Exercise description: Set down every line below, word for word.

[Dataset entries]
Paper: PMC12652936
Source: Rummagene, which extracts columns of genes from supplementary tables. Genes are given as human symbols even where the study used another organism, and not in the table's order.

Column: ijms-26-11175.nxml-Table_2-Gene
Genes (38): ACTA1, ANO5, ATP2A1, BGN, CACNA1S, CAV3, CLCN1, DES, DMD, DYSF, FBN2, FGF9, FMOD, FOXO3, GDF5, HSPG2, IGF1, ITGB2, LMNA, MSTN, MTM1, MYF5, MYF6, MYOD1, MYOG, NEB, PAX3, PAX7, PPARGC1A, RYR1, SCN4A, TGFBI, TGFBR3, TNF, TPM2, TPM3, TTN, VEGFA

Column: ijms-26-11175.nxml-Table_1-Gene
Genes (29): ACE, ACTN3, ADAMTS14, AGT, AMPD1, ARHGEF25, BDKRB2, CASP8, CCL2, CKM, COL1A1, COL22A1, COL5A1, DCN, ELN, ESR1, HGF, HIF1A, IGF2, IL1A, IL6, LIF, MMP1, MMP12, MMP3, NOS3, SOX15, TNC, VDR
Column: 41598_2022_12610_MOESM2_ESM.xlsx-Supplementary_Table_S11-Unnamed_127
Caption: of patients in the BKT cohort are shown in Table 1 and Supplementary Table **S1**  Supplementary Tables
Genes (16): BCL3, TGFB3, BOK, NAIP, TIMP3, FLCN, PPP2R1A, CTNNA1, LY96, PRDX3, PF4, CCDC3, HMOX1, NFATC4, SNAI1, NKX3-1

Column: 41598_2022_12610_MOESM2_ESM.xlsx-Supplementary_Table_S11-Unnamed_128
Caption: of patients in the BKT cohort are shown in Table 1 and Supplementary Table **S1**  Supplementary Tables
Genes (16): CTNNB1, PLAUR, ENDOG, PPP1R15A, SOD1, NFE2L2, ATF4, CCL3, TNF, APAF1, C5AR1, TNFRSF11B, CASP4, STK3, PPP2R1B, GPR75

Reply:
Paper: PMC12652936
Source: Rummagene, which extracts columns of genes from supplementary tables. Genes are given as human symbols even where the study used another organism, and not in the table's order.

Column: ijms-26-11175.nxml-Table_2-Gene
Genes (38): ACTA1, ANO5, ATP2A1, BGN, CACNA1S, CAV3, CLCN1, DES, DMD, DYSF, FBN2, FGF9, FMOD, FOXO3, GDF5, HSPG2, IGF1, ITGB2, LMNA, MSTN, MTM1, MYF5, MYF6, MYOD1, MYOG, NEB, PAX3, PAX7, PPARGC1A, RYR1, SCN4A, TGFBI, TGFBR3, TNF, TPM2, TPM3, TTN, VEGFA

Column: ijms-26-11175.nxml-Table_1-Gene
Genes (29): ACE, ACTN3, ADAMTS14, AGT, AMPD1, ARHGEF25, BDKRB2, CASP8, CCL2, CKM, COL1A1, COL22A1, COL5A1, DCN, ELN, ESR1, HGF, HIF1A, IGF2, IL1A, IL6, LIF, MMP1, MMP12, MMP3, NOS3, SOX15, TNC, VDR
Column: 41598_2022_12610_MOESM2_ESM.xlsx-Supplementary_Table_S11-Unnamed_127
Caption: of patients in the BKT cohort are shown in Table 1 and Supplementary Table **S1**  Supplementary Tables
Genes (16): BCL3, TGFB3, BOK, NAIP, TIMP3, FLCN, PPP2R1A, CTNNA1, LY96, PRDX3, PF4, CCDC3, HMOX1, NFATC4, SNAI1, NKX3-1

Column: 41598_2022_12610_MOESM2_ESM.xlsx-Supplementary_Table_S11-Unnamed_128
Caption: of patients in the BKT cohort are shown in Table 1 and Supplementary Table **S1**  Supplementary Tables
Genes (16): CTNNB1, PLAUR, ENDOG, PPP1R15A, SOD1, NFE2L2, ATF4, CCL3, TNF, APAF1, C5AR1, TNFRSF11B, CASP4, STK3, PPP2R1B, GPR75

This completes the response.